1.2 Customer will provide IBM with the Customer's Items and cooperate with
IBM to enable IBM to perform Services in accordance with the Agreement.
---------
Confidential Information (indicated by *** ) has been omitted and filed
separately with the Securities and Exchange Commission.
Page-20
2.0 EQUIPMENT AND DATA
Customer will provide IBM with sufficient, free, and safe access to the
Customer facilities, computers, equipment, data, and materials as are
reasonably required by IBM to perform the Services hereunder.
3.0 SUBCONTRACTORS
IBM may subcontract Services to be performed hereunder. Notwithstanding this
Section, IBM's use of subcontractors will not relieve IBM of the
responsibility for the subcontractor's performance, and IBM's obligations and
responsibilities assumed under the Agreement will be made equally applicable
to subcontractors.
4.0 TRAVEL EXPENSES
Travel expenses for IBM, if applicable, are identified in Part A of this
Attachment.
5.0 CHANGE CONTROL
5.1 Either party may, by written notice to the other, request changes to the
specifications or work scope for the Services described in this Attachment.

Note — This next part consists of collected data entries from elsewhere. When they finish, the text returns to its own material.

Proline biosynthesis, glutamate => proline (module M00015, complete in this genome)
(1) L-Glutamate => L-Glutamyl 5-phosphate. ATP + L-Glutamate <=> ADP + L-Glutamyl 5-phosphate (R00239, EC 2.7.2.11). Catalysed by glutamate 5-kinase: Spro_0967.
(2) L-Glutamyl 5-phosphate => L-Glutamate 5-semialdehyde. L-Glutamate 5-semialdehyde + Orthophosphate + NADP+ <=> L-Glutamyl 5-phosphate + NADPH + H+ (R03313, EC 1.2.1.41). Catalysed by glutamate-5-semialdehyde dehydrogenase: Spro_0968.
(3) L-Glutamate 5-semialdehyde <=> (S)-1-Pyrroline-5-carboxylate. L-Glutamate 5-semialdehyde <=> (S)-1-Pyrroline-5-carboxylate + H2O (R03314). Non-enzymatic.
(4) (S)-1-Pyrroline-5-carboxylate <=> L-Proline. L-Proline + NADP+ <=> (S)-1-Pyrroline-5-carboxylate + NADPH + H+ (R01251, EC 1.5.1.2). Catalysed by pyrroline-5-carboxylate reductase: Spro_4031.

Proline degradation, proline => glutamate (module M00970, complete in this genome)
(1) L-Proline => (S)-1-Pyrroline-5-carboxylate. L-Proline + Quinone <=> (S)-1-Pyrroline-5-carboxylate + Hydroquinone (R01253, EC 1.5.5.2). Catalysed by RHH-type transcriptional regulator, proline utilization regulon repressor / proline dehydrogenase / delta 1-pyrroline-5-carboxylate dehydrogenase: Spro_2931.
(2) (S)-1-Pyrroline-5-carboxylate <=> L-Glutamate 5-semialdehyde. L-Glutamate 5-semialdehyde <=> (S)-1-Pyrroline-5-carboxylate + H2O (R03314). Non-enzymatic.
(3) L-Glutamate 5-semialdehyde => L-Glutamate. L-Glutamate 5-semialdehyde + NADP+ + H2O <=> L-Glutamate + NADPH + H+ (R13148, EC 1.2.1.88). Catalysed by RHH-type transcriptional regulator, proline utilization regulon repressor / proline dehydrogenase / delta 1-pyrroline-5-carboxylate dehydrogenase: Spro_2931.

Further reactions
N4-Acetylaminobutanal => 4-Acetamidobutanoate. N4-Acetylaminobutanal + NAD+ + H2O <=> 4-Acetamidobutanoate + NADH + H+ (R05050, EC 1.2.1.3). Catalysed by aldehyde dehydrogenase (NAD+): Spro_3867.
(S)-1-Pyrroline-5-carboxylate <=> L-Proline. L-Proline + NAD+ <=> (S)-1-Pyrroline-5-carboxylate + NADH + H+ (R01248, EC 1.5.1.2). Catalysed by pyrroline-5-carboxylate reductase: Spro_4031.
L-Ornithine => Putrescine. L-Ornithine <=> Putrescine + CO2 (R00670, EC 4.1.1.17). Catalysed by ornithine decarboxylase: Spro_0509, Spro_4047.
4-Guanidinobutanamide => 4-Guanidinobutanoate. 4-Guanidinobutanamide + H2O <=> 4-Guanidinobutanoate + Ammonia (R03180, EC 3.5.1.4). Catalysed by amidase: Spro_4710.
4-Guanidinobutanoate <=> 4-Aminobutanoate. 4-Guanidinobutanoate + H2O <=> 4-Aminobutanoate + Urea (R01990, EC 3.5.3.7). Catalysed by guanidinobutyrase: Spro_1619.
Agmatine => N-Carbamoylputrescine. Agmatine + H2O <=> N-Carbamoylputrescine + Ammonia (R01416, EC 3.5.3.12). Catalysed by agmatine deiminase: Spro_2482.
4-Aminobutyraldehyde => 4-Aminobutanoate. 4-Aminobutyraldehyde + NADP+ + H2O <=> 4-Aminobutanoate + NADPH + H+ (R01986, EC 1.2.1.3). Catalysed by aldehyde dehydrogenase (NAD+): Spro_3867.
4-Aminobutyraldehyde => 4-Aminobutanoate. 4-Aminobutyraldehyde + NAD+ + H2O <=> 4-Aminobutanoate + NADH + H+ (R02549, EC 1.2.1.19, 1.2.1.3). Catalysed by aldehyde dehydrogenase (NAD+): Spro_3867; aminobutyraldehyde dehydrogenase: Spro_3642, Spro_3647.
Putrescine => N-Acetylputrescine. Acetyl-CoA + Putrescine <=> CoA + N-Acetylputrescine (R01154, EC 2.3.1.57). Catalysed by diamine N-acetyltransferase: Spro_3528.
Spermidine => 4-Aminobutyraldehyde. Spermidine + Oxygen + H2O <=> 1,3-Diaminopropane + 4-Aminobutyraldehyde + Hydrogen peroxide (R01914, EC 1.5.99.6). Catalysed by spermidine dehydrogenase: Spro_3641.
Spermidine => 4-Aminobutyraldehyde. Spermidine + Acceptor + H2O <=> 1,3-Diaminopropane + 4-Aminobutyraldehyde + Reduced acceptor (R01915, EC 1.5.99.6). Catalysed by spermidine dehydrogenase: Spro_3641.
Creatinine => N-Methylhydantoin. Creatinine + H2O <=> N-Methylhydantoin + Ammonia (R02922, EC 3.5.4.21). Catalysed by cytosine/creatinine deaminase: Spro_4594.
L-Glutamate 5-semialdehyde => L-Glutamate. L-Glutamate 5-semialdehyde + NAD+ + H2O <=> L-Glutamate + NADH + H+ (R00245, EC 1.2.1.88). Catalysed by RHH-type transcriptional regulator, proline utilization regulon repressor / proline dehydrogenase / delta 1-pyrroline-5-carboxylate dehydrogenase: Spro_2931.
(S)-1-Pyrroline-5-carboxylate => L-Glutamate. (S)-1-Pyrroline-5-carboxylate + NAD+ + 2 H2O <=> L-Glutamate + NADH + H+ (R00707, EC 1.2.1.88). Catalysed by RHH-type transcriptional regulator, proline utilization regulon repressor / proline dehydrogenase / delta 1-pyrroline-5-carboxylate dehydrogenase: Spro_2931.
L-1-Pyrroline-3-hydroxy-5-carboxylate => Hydroxyproline. Hydroxyproline + NAD+ <=> L-1-Pyrroline-3-hydroxy-5-carboxylate + NADH + H+ (R03291, EC 1.5.1.2). Catalysed by pyrroline-5-carboxylate reductase: Spro_4031.
L-1-Pyrroline-3-hydroxy-5-carboxylate => Hydroxyproline. Hydroxyproline + NADP+ <=> L-1-Pyrroline-3-hydroxy-5-carboxylate + NADPH + H+ (R03293, EC 1.5.1.2). Catalysed by pyrroline-5-carboxylate reductase: Spro_4031.
L-4-Hydroxyglutamate semialdehyde => L-erythro-4-Hydroxyglutamate. L-erythro-4-Hydroxyglutamate + NADH + H+ <=> L-4-Hydroxyglutamate semialdehyde + NAD+ + H2O (R05051, EC 1.2.1.88). Catalysed by RHH-type transcriptional regulator, proline utilization regulon repressor / proline dehydrogenase / delta 1-pyrroline-5-carboxylate dehydrogenase: Spro_2931.
L-erythro-4-Hydroxyglutamate => (4R)-4-Hydroxy-2-oxoglutarate. L-erythro-4-Hydroxyglutamate + 2-Oxoglutarate <=> (4R)-4-Hydroxy-2-oxoglutarate + L-Glutamate (R05052, EC 2.6.1.1). Catalysed by aspartate aminotransferase: Spro_4067; aspartate aminotransferase: Spro_1729.
L-1-Pyrroline-3-hydroxy-5-carboxylate => L-erythro-4-Hydroxyglutamate. L-1-Pyrroline-3-hydroxy-5-carboxylate + NAD+ + 2 H2O <=> L-erythro-4-Hydroxyglutamate + NADH + H+ (R04444, EC 1.2.1.88). Catalysed by RHH-type transcriptional regulator, proline utilization regulon repressor / proline dehydrogenase / delta 1-pyrroline-5-carboxylate dehydrogenase: Spro_2931.
L-1-Pyrroline-3-hydroxy-5-carboxylate => L-erythro-4-Hydroxyglutamate. L-1-Pyrroline-3-hydroxy-5-carboxylate + NADP+ + 2 H2O <=> L-erythro-4-Hydroxyglutamate + NADPH + H+ (R04445, EC 1.2.1.88). Catalysed by RHH-type transcriptional regulator, proline utilization regulon repressor / proline dehydrogenase / delta 1-pyrroline-5-carboxylate dehydrogenase: Spro_2931.
Peptide => L-Proline. Peptide + H2O <=> L-Proline + Peptide (R00135, EC 3.4.11.5). Catalysed by proline iminopeptidase: Spro_1940.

"Engineering Change Orders" or "ECOs" are changes to the specifications or
work scope for the Services or delays initiated by Customer. In the event an
ECO will impact the schedule, require additional Services, and/or increase
the price for the Services or IBM Deliverables, IBM will provide Customer
with an ECO Change Form or an IBM quote, which will set forth the estimated
effect of the ECO on the schedule Services and charges and/or prices.
Customer will respond to any such ECO Change Form or quote by providing any
objections or accepting the changes. Once an ECO Change Form or quote is
accepted, if the ECO Change Form or quote contained additional Services
charges, Customer will provide IBM with a purchase order for any additional
Services resulting from the change and/or schedule delay. Once ten (10)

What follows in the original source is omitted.